Я было приготовился ему ответить, но Лолитушка моя прикрыла своей ладошкой мне рот, я и сомлел сразу. Да что мне питье это проклятое, скоко я из-за него натерпелся. Капли с сего дня не приму. Хоть молодой царь трезвенников и недолюбливает. Потому как трезвая голова много думать начинает, а для этого дела у него дьяки думские предназначены. А я не дьяк. Я хоть человек необходимый, но думать мне по службе не пристало. Работа нервная и без водочки достойно сполнять ее никакой возможности нет. Но сейчас я ж не на работе и потому кубок со «Столичной» выплеснул под стол. Лежавший там старый пес Трифон вскочил, вылакал водку, оскалился и цапнул кота, который никому не мешал, сидел себе под столом и починял примус. А звали этого кота Сюзик. Этимология этого имени мне неведома. Возможно, происхождением котяра был из неметчины и давать ему православное имя было бы негоже. И тут его цапнули. Эта нерусь облизала пахнущий «Столичной» укус, взъярилась, подпрыгнула под столом, да так, что все едово на столе тоже подпрыгнуло, а жареная утка со съеденным левым крылом крякнула, взлетела с блюда и с песней «Без тебя, любимый мой, лететь с одним крылом» вылетела в сумерки. И как трагически говорила моя бабушка Фанни Михайловна: «Больше ее никто никогда не видел».
– Вот, сынок, – назидательно сказал хозяин дома, с сожалением глядя вослед спившейся утке, – вот она, водочка, до чего доводит, – и осенил всех крестным знамением. – Ну да ладно. Ты, сынок, иди с Лолитой в саду посиди, а мы с матерью о свадьбе подумаем...
Я впервые взял Лолиту за руку. Она вздрогнула и вопросительно обернулась к родителям.
– Чего уж там, – растроганно сказал старик, а матушка Ефросинья закусила уголок платка да так и осталась стоять, пока не сжевала платок без остатка.
А мы с моей обретенной наконец любовью вышли в сад и сели под старой яблоней. Смотрели сквозь листву на зарождающийся месяц и слушали вскрики птиц, которым, очевидно, приснился коршун, следили глазами за падающей звездой и уклонялись от падающих яблок, пока одно не упало мне на голову. «Надо будет на досуге о законе всемирного тяготения подумать» – возникла мысль, но тут ворота слетели с петель, и во двор влетело десятка полтора преображенцев во главе с князем Иваном. Видно, его сразу же по нашем приезде вызвали, потому что он так в дорожной одежде и остался.

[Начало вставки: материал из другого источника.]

# De Novo Triacylglycerol Biosynthesis TG(18:0/22:5(7Z,10Z,13Z,16Z,19Z)/22:5(4Z,7Z,10Z,13Z,16Z)) (SMP0018832, PW019707)

Organism: Homo sapiens
Category: Metabolite Pathway / Metabolic

## Summary
A triglyceride (TG, triacylglycerol, TAG, or triacylglyceride) is an ester derived from glycerol and three fatty acids. Triglycerides are the main constituents of body fat in humans and other animals, as well as vegetable fat. They are also present in the blood to enable the bidirectional transference of adipose fat and blood glucose from the liver, and are a major component of human skin oils. (Wikipedia) De novo biosynthesis of triglycerides is also known as the phosphatidic acid pathway, and it is mainly associated with the liver and adipose tissue. All membrane-localized enzymes are coloured dark green in the image. First, dihydroxyacetone phosphate (or glycerone phosphate) from glycolysis is used by the cytosolic enzyme glycerol-3-phosphate dehydrogenase [NAD(+)] to synthesize sn-glycerol 3-phosphate. Second, the mitochondrial outer membrane enzyme glycerol-3-phosphate acyltransferase esterifies an acyl-group to the sn-1 position of sn-glycerol 3-phosphate to form 1-acyl-sn-glycerol 3-phosphate (lysophosphatidic acid or LPA). The next three steps are localized to the endoplasmic reticulum membrane. The enzyme 1-acyl-sn-glycerol-3-phosphate acyltransferase converts LPA into phosphatidic acid (1,2-diacyl-sn-glycerol 3-phosphate) by esterifying an acyl-group to the sn-2 position of the glycerol backbone. Next, magnesium-dependent phosphatidate phosphatase catalyzes the conversion of phosphatidic acid into diacylglycerol. Last, the enzyme diacylglycerol O-acyltransferase synthesizes triacylglycerol from diacylglycerol and a fatty acyl-CoA.

## Reactions and transport
1. NADH + Dihydroxyacetone phosphate + Hydrogen Ion => NAD + Glycerol 3-phosphate; catalysed by Glycerol-3-phosphate dehydrogenase [NAD(+)], cytoplasmic (GPD1)
2. Stearoyl-CoA + Glycerol 3-phosphate => Coenzyme A + LPA(18:0/0:0); catalysed by Glycerol-3-phosphate acyltransferase 1, mitochondrial (GPAM)
3. Clupanodonoyl-CoA + LPA(18:0/0:0) => Coenzyme A + PA(18:0/22:5(7Z,10Z,13Z,16Z,19Z)); catalysed by 1-acyl-sn-glycerol-3-phosphate acyltransferase alpha (AGPAT1)
4. PA(18:0/22:5(7Z,10Z,13Z,16Z,19Z)) + Water => Phosphate + DG(18:0/22:5(7Z,10Z,13Z,16Z,19Z)/0:0); catalysed by Phosphatidate phosphatase LPIN1 (LPIN1)
5. Osbondoyl-CoA + DG(18:0/22:5(7Z,10Z,13Z,16Z,19Z)/0:0) => Coenzyme A + TG(18:0/22:5(7Z,10Z,13Z,16Z,19Z)/22:5(4Z,7Z,10Z,13Z,16Z)); catalysed by Diacylglycerol O-acyltransferase 1 (DGAT1)

## Linked pathways
Glycolysis via Dihydroxyacetone phosphate

## Proteins
Glycerol-3-phosphate acyltransferase 1, mitochondrial (GPAM, Q9HCL2); Glycerol-3-phosphate dehydrogenase [NAD(+)], cytoplasmic (GPD1, P21695); 1-acyl-sn-glycerol-3-phosphate acyltransferase alpha (AGPAT1, Q99943); Diacylglycerol O-acyltransferase 1 (DGAT1, O75907); Phosphatidate phosphatase LPIN1 (LPIN1, Q14693)

## Metabolites
Clupanodonoyl-CoA; Coenzyme A; DG(18:0/22:5(7Z,10Z,13Z,16Z,19Z)/0:0); Dihydroxyacetone phosphate; Glycerol 3-phosphate; Hydrogen Ion; LPA(18:0/0:0); NAD; NADH; Osbondoyl-CoA; PA(18:0/22:5(7Z,10Z,13Z,16Z,19Z)); Phosphate; Stearoyl-CoA; TG(18:0/22:5(7Z,10Z,13Z,16Z,19Z)/22:5(4Z,7Z,10Z,13Z,16Z)); Water

## References
PMID 18238778, PMID 21873652, PMID 16214399, PMID 8944226, PMID 24549054, PMID 7772607, PMID 14702039, PMID 17974005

Преображенцы окружили дом, а князь Иван поднял коня на дыбы и закрутился посередь двора, стреляя в воздух сразу из двух пистолей. В доме поднялись крики. Я вскочил:
– Чего людей пужаешь, ковбой хренов?! – и схватился за старинную татарскую саблю, добытую моим пращуром при взятии Казани.
– Остановись, Михайло! – крикнул мне Иван. – Не клади охулки на руку. По цареву приказу прибыли. – Он выхватил из-за пазухи мундира свиток с сургучной печатью, сорвал печать и проорал на всю слободу: – Указ его царского величества. Стрелецкого голову Василия Сутеева, сына Трофимова, взять в оковы со всем семейством и доставить в Пыточный Приказ по подозрению в умышлении на измену. Взять их!

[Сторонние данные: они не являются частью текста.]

1705. draw_prot_Q9NVH6
   49.5169 prot_pool → prot_Q9NVH6  (extracellular)
   Genes: TMLHE

1706. draw_prot_Q9NVS9
   29.9877 prot_pool → prot_Q9NVS9  (extracellular)
   Genes: PNPO

1707. draw_prot_Q9NVU0
   79.8974 prot_pool → prot_Q9NVU0  (extracellular)
   Genes: POLR3E

1708. draw_prot_Q9NVV4
   66.171 prot_pool → prot_Q9NVV4  (extracellular)
   Genes: MTPAP

1709. draw_prot_Q9NW08
   127.784 prot_pool → prot_Q9NW08  (extracellular)
   Genes: POLR3B

1710. draw_prot_Q9NWM0
   61.8186 prot_pool → prot_Q9NWM0  (extracellular)
   Genes: SMOX

1711. draw_prot_Q9NWU1
   48.8424 prot_pool → prot_Q9NWU1  (extracellular)
   Genes: OXSM

1712. draw_prot_Q9NWW6
   23.1932 prot_pool → prot_Q9NWW6  (extracellular)
   Genes: NMRK1

1713. draw_prot_Q9NWZ3
   51.5292 prot_pool → prot_Q9NWZ3  (extracellular)
   Genes: IRAK4

1714. draw_prot_Q9NWZ5
   61.1406 prot_pool → prot_Q9NWZ5  (extracellular)
   Genes: UCKL1

1715. draw_prot_Q9NX14
   17.3165 prot_pool → prot_Q9NX14  (extracellular)
   Genes: NDUFB11

1716. draw_prot_Q9NX62
   38.681 prot_pool → prot_Q9NX62  (extracellular)
   Genes: BPNT2

1717. draw_prot_Q9NXA8
   33.8806 prot_pool → prot_Q9NXA8  (extracellular)
   Genes: SIRT5

1718. draw_prot_Q9NXB9
   34.5843 prot_pool → prot_Q9NXB9  (extracellular)
   Genes: ELOVL2

1719. draw_prot_Q9NXE4
   93.351 prot_pool → prot_Q9NXE4  (extracellular)
   Genes: SMPD4

1720. draw_prot_Q9NXF8
   35.1398 prot_pool → prot_Q9NXF8  (extracellular)
   Genes: ZDHHC7

1721. draw_prot_Q9NXR7
   43.5512 prot_pool → prot_Q9NXR7  (extracellular)
   Genes: BABAM2

1722. draw_prot_Q9NY97
   46.0215 prot_pool → prot_Q9NY97  (extracellular)
   Genes: B3GNT2

1723. draw_prot_Q9NYA1
   42.5174 prot_pool → prot_Q9NYA1  (extracellular)
   Genes: SPHK1

1724. draw_prot_Q9NYG2
   34.1701 prot_pool → prot_Q9NYG2  (extracellular)
   Genes: ZDHHC3

1725. draw_prot_Q9NYL2
   91.1542 prot_pool → prot_Q9NYL2  (extracellular)
   Genes: MAP3K20

1726. draw_prot_Q9NYP7
   35.293 prot_pool → prot_Q9NYP7  (extracellular)
   Genes: ELOVL5

1727. draw_prot_Q9NYU1
   174.733 prot_pool → prot_Q9NYU1  (extracellular)
   Genes: UGGT2

1728. draw_prot_Q9NYU2
   177.188 prot_pool → prot_Q9NYU2  (extracellular)
   Genes: UGGT1

1729. draw_prot_Q9NYV4
   164.154 prot_pool → prot_Q9NYV4  (extracellular)
   Genes: CDK12

1730. draw_prot_Q9NYW8
   82.9935 prot_pool → prot_Q9NYW8  (extracellular)
   Genes: RBAK

1731. draw_prot_Q9NYY3
   78.2359 prot_pool → prot_Q9NYY3  (extracellular)
   Genes: PLK2

1732. draw_prot_Q9NZ01
   36.034 prot_pool → prot_Q9NZ01  (extracellular)
   Genes: TECR

1733. draw_prot_Q9NZC7
   46.6763 prot_pool → prot_Q9NZC7  (extracellular)
   Genes: WWOX

1734. draw_prot_Q9NZJ5
   125.215 prot_pool → prot_Q9NZJ5  (extracellular)
   Genes: EIF2AK3

1735. draw_prot_Q9NZJ6
   41.0536 prot_pool → prot_Q9NZJ6  (extracellular)
   Genes: COQ3

1736. draw_prot_Q9NZJ9
   20.3058 prot_pool → prot_Q9NZJ9  (extracellular)
   Genes: NUDT4

1737. draw_prot_Q9NZL6
   86.7006 prot_pool → prot_Q9NZL6  (extracellular)
   Genes: RGL1

1738. draw_prot_Q9NZL9
   37.5515 prot_pool → prot_Q9NZL9  (extracellular)
   Genes: MAT2B

1739. draw_prot_Q9P035
   43.159 prot_pool → prot_Q9P035  (extracellular)
   Genes: HACD3

1740. draw_prot_Q9P0J0
   16.6982 prot_pool → prot_Q9P0J0  (extracellular)
   Genes: NDUFA13

1741. draw_prot_Q9P0J1
   61.0535 prot_pool → prot_Q9P0J1  (extracellular)
   Genes: PDP1

1742. draw_prot_Q9P0L0
   27.893 prot_pool → prot_Q9P0L0  (extracellular)
   Genes: VAPA

1743. draw_prot_Q9P1U0
   13.9036 prot_pool → prot_Q9P1U0  (extracellular)
   Genes: POLR1H

1744. draw_prot_Q9P1W9
   34.1902 prot_pool → prot_Q9P1W9  (extracellular)
   Genes: PIM2

1745. draw_prot_Q9P1Z3
   86.0315 prot_pool → prot_Q9P1Z3  (extracellular)
   Genes: HCN3

1746. draw_prot_Q9P212
   258.712 prot_pool → prot_Q9P212  (extracellular)
   Genes: PLCE1

1747. draw_prot_Q9P289
   46.5283 prot_pool → prot_Q9P289  (extracellular)
   Genes: STK26

1748. draw_prot_Q9P2E5
   85.9477 prot_pool → prot_Q9P2E5  (extracellular)
   Genes: CHPF2

1749. draw_prot_Q9P2J5
   134.465 prot_pool → prot_Q9P2J5  (extracellular)
   Genes: LARS1

1750. draw_prot_Q9P2J9
   59.9776 prot_pool → prot_Q9P2J9  (extracellular)
   Genes: PDP2

1751. draw_prot_Q9P2K8
   186.909 prot_pool → prot_Q9P2K8  (extracellular)
   Genes: EIF2AK4

1752. draw_prot_Q9P2R7
   50.3168 prot_pool → prot_Q9P2R7  (extracellular)
   Genes: SUCLA2

1753. draw_prot_Q9P2T1
   37.874 prot_pool → prot_Q9P2T1  (extracellular)
   Genes: GMPR2

1754. draw_prot_Q9P2X0
   10.0936 prot_pool → prot_Q9P2X0  (extracellular)
   Genes: DPM3

1755. draw_prot_Q9UBD9
   25.1758 prot_pool → prot_Q9UBD9  (extracellular)
   Genes: CLCF1

1756. draw_prot_Q9UBE8
   58.2826 prot_pool → prot_Q9UBE8  (extracellular)
   Genes: NLK

1757. draw_prot_Q9UBF8
   91.3782 prot_pool → prot_Q9UBF8  (extracellular)
   Genes: PI4KB

1758. draw_prot_Q9UBM1
   22.1337 prot_pool → prot_Q9UBM1  (extracellular)
   Genes: PEMT

1759. draw_prot_Q9UBM7
   54.4888 prot_pool → prot_Q9UBM7  (extracellular)
   Genes: DHCR7

1760. draw_prot_Q9UBQ0
   20.5055 prot_pool → prot_Q9UBQ0  (extracellular)
   Genes: VPS29

1761. draw_prot_Q9UBQ6
   37.4654 prot_pool → prot_Q9UBQ6  (extracellular)
   Genes: EXTL2

1762. draw_prot_Q9UBQ7
   35.668 prot_pool → prot_Q9UBQ7  (extracellular)
   Genes: GRHPR

1763. draw_prot_Q9UBR2
   33.8676 prot_pool → prot_Q9UBR2  (extracellular)
   Genes: CTSZ

1764. draw_prot_Q9UBS0
   53.4548 prot_pool → prot_Q9UBS0  (extracellular)
   Genes: RPS6KB2

1765. draw_prot_Q9UBT6
   98.8076 prot_pool → prot_Q9UBT6  (extracellular)
   Genes: POLK

1766. draw_prot_Q9UBV7
   37.4055 prot_pool → prot_Q9UBV7  (extracellular)
   Genes: B4GALT7

1767. draw_prot_Q9UBX8
   44.9131 prot_pool → prot_Q9UBX8  (extracellular)
   Genes: B4GALT6

1768. draw_prot_Q9UDR5
   102.131 prot_pool → prot_Q9UDR5  (extracellular)
   Genes: AASS

1769. draw_prot_Q9UDW1
   7.30838 prot_pool → prot_Q9UDW1  (extracellular)
   Genes: UQCR10

1770. draw_prot_Q9UEE5
   46.5577 prot_pool → prot_Q9UEE5  (extracellular)
   Genes: STK17A

1771. draw_prot_Q9UEW8
   59.4736 prot_pool → prot_Q9UEW8  (extracellular)
   Genes: STK39

1772. draw_prot_Q9UG56
   46.6712 prot_pool → prot_Q9UG56  (extracellular)
   Genes: PISD

1773. draw_prot_Q9UGJ0
   63.0658 prot_pool → prot_Q9UGJ0  (extracellular)
   Genes: PRKAG2

1774. draw_prot_Q9UGP5
   63.4819 prot_pool → prot_Q9UGP5  (extracellular)
   Genes: POLL

1775. draw_prot_Q9UHD2
   83.6411 prot_pool → prot_Q9UHD2  (extracellular)
   Genes: TBK1

1776. draw_prot_Q9UHH9
   49.1853 prot_pool → prot_Q9UHH9  (extracellular)
   Genes: IP6K2

1777. draw_prot_Q9UHK6
   42.3864 prot_pool → prot_Q9UHK6  (extracellular)
   Genes: AMACR

1778. draw_prot_Q9UHN1
   54.9105 prot_pool → prot_Q9UHN1  (extracellular)
   Genes: POLG2

1779. draw_prot_Q9UHQ9
   34.0946 prot_pool → prot_Q9UHQ9  (extracellular)
   Genes: CYB5R1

Преображенцы ввалились в дом.
– А тебе, Михайло, на квартиру свою отправляться велено да к завтрашнему дню готовиться.
– Да как же так, Иван?! Это ж оговор какой-то! Да Василий Трофимыч же... Он же всегда...
А Василия Трофимыча преображенцы выволокли на крыльцо. Руки за спиной заломлены выше головы, так что борода метет землю. В избе ему, видать, по лицу хряснули пару раз для острастки, так что одного глаза почитай что вовсе не было, а вся борода из седой стала красной от множества кровищи, натекшей из взбухшего носа. Я было бросился помочь старику, но Иван нагайкой придержал:
– Не ходи, Михайло, супротив воли государевой... А про твоего тестюшку будущего ужо все доподлинно известно. В заговоре он состоял. Так что пытошная камера – это так, простая формальность, чтобы документально закрепить все его преступления в полном соответствии с законом. Чтобы никакие правозащитники комару носа не могли подточить. Веди его, ребята! – крикнул он преображенцам.

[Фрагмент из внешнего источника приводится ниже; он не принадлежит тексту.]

filtered-Reactions.tbl (DriesClose/Validation-PaRMMoSaHN): Escherichia coli serotype O:85/Salmonella enterica serotype O:17 O antigen biosynthesis
Organism: an organism or community that the file does not name
3 reactions and 1 gene.

1. UDP-N-acetyl-D-glucosamine 2-epimerase (rxn00292_c0), EC 5.1.3.14
   H2O + UDP-N-acetylglucosamine -> UDP + N-Acetyl-D-mannosamine  (cytosol)
   Genes: HFBJIN_02330
   KEGG R00414; MetaNetX MNXR105025

2. UDP-N-acetyl-D-glucosamine 2-epimerase (rxn00297_c0), EC 5.1.3.14
   UDP-N-acetylglucosamine <-> UDP-N-acetyl-D-mannosamine  (cytosol)
   Genes: HFBJIN_02330
   MetaNetX MNXR105024

3. N-acetyl-D-mannosamine N-acetylmannosaminohydrolase (rxn01953_c0), EC 5.1.3.14
   H2O + UDP-N-acetyl-D-mannosamine -> UDP + N-Acetyl-D-mannosamine  (cytosol)
   Genes: HFBJIN_02330
   MetaNetX MNXR107680
Cardiolipin Biosynthesis CL(i-13:0/17:0/22:0/24:0) (SMP0665431)

Organism: Rattus norvegicus
Category: Metabolite Pathway / Metabolic
Propagated by homology from SMP0224919

Summary
Cardiolipin (CL) is an important component of the inner mitochondrial membrane where it constitutes about 20% of the total lipid composition. It is essential for the optimal function of numerous enzymes that are involved in mitochondrial energy metabolism (Wikipedia). Cardiolipin biosynthesis occurs mainly in the mitochondria, but there also exists an alternative synthesis route for CDP-diacylglycerol that takes place in the endoplasmic reticulum. This second route may supplement this pathway. All membrane-localized enzymes are coloured dark green in the image. First, dihydroxyacetone phosphate (or glycerone phosphate) from glycolysis is used by the cytosolic enzyme glycerol-3-phosphate dehydrogenase [NAD(+)] to synthesize sn-glycerol 3-phosphate. Second, the mitochondrial outer membrane enzyme glycerol-3-phosphate acyltransferase esterifies an acyl-group to the sn-1 position of sn-glycerol 3-phosphate to form 1-acyl-sn-glycerol 3-phosphate (lysophosphatidic acid or LPA). Third, the enzyme 1-acyl-sn-glycerol-3-phosphate acyltransferase converts LPA into phosphatidic acid (PA or 1,2-diacyl-sn-glycerol 3-phosphate) by esterifying an acyl-group to the sn-2 position of the glycerol backbone. PA is then transferred to the inner mitochondrial membrane to continue cardiolipin synthesis. Fourth, magnesium-dependent phosphatidate cytidylyltransferase catalyzes the conversion of PA into CDP-diacylglycerol. Fifth, CDP-diacylglycerol--glycerol-3-phosphate 3-phosphatidyltransferase synthesizes phosphatidylglycerophosphate (PGP). Sixth, phosphatidylglycerophosphatase and protein-tyrosine phosphatase dephosphorylates PGP to form phosphatidylglycerol (PG). Last, cardiolipin synthase catalyzes the synthesis of cardiolipin by transferring a phosphatidyl group from a second CDP-diacylglycerol to PG. It requires a divalent metal cation cofactor.

References
PMID 15057822, PMID 22673903, PMID 15489334, PMID 15632090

Я схватился за свою старинную татарскую саблю, добытую моим пращуром при взятии Казани, но кончик Ивановой сабли был уже у моего подбородка.
– Не надо, Михайло, не надо. Куда тебе супротив меня с саблей. Не твой это струмент, – и он усмехнулся.
Матушка Ефросинья цеплялась за ноги мужа, которого волокли к телеге. В ней уже едва шевелились побитые стрельцы. Мальцы Василия Трофимовича орали в голос до тех пор, пока какой-то преображенец, совсем сопливый, не полоснул их саблей, обоих разом, так что они сникли и повалились на землю, уже политую кровью их отца. И пресекся род стрельцов Сутеевых, немереные десятки лет служивших Святой Руси.
Да, переход от Святой Руси к Великой России многая крови стоит.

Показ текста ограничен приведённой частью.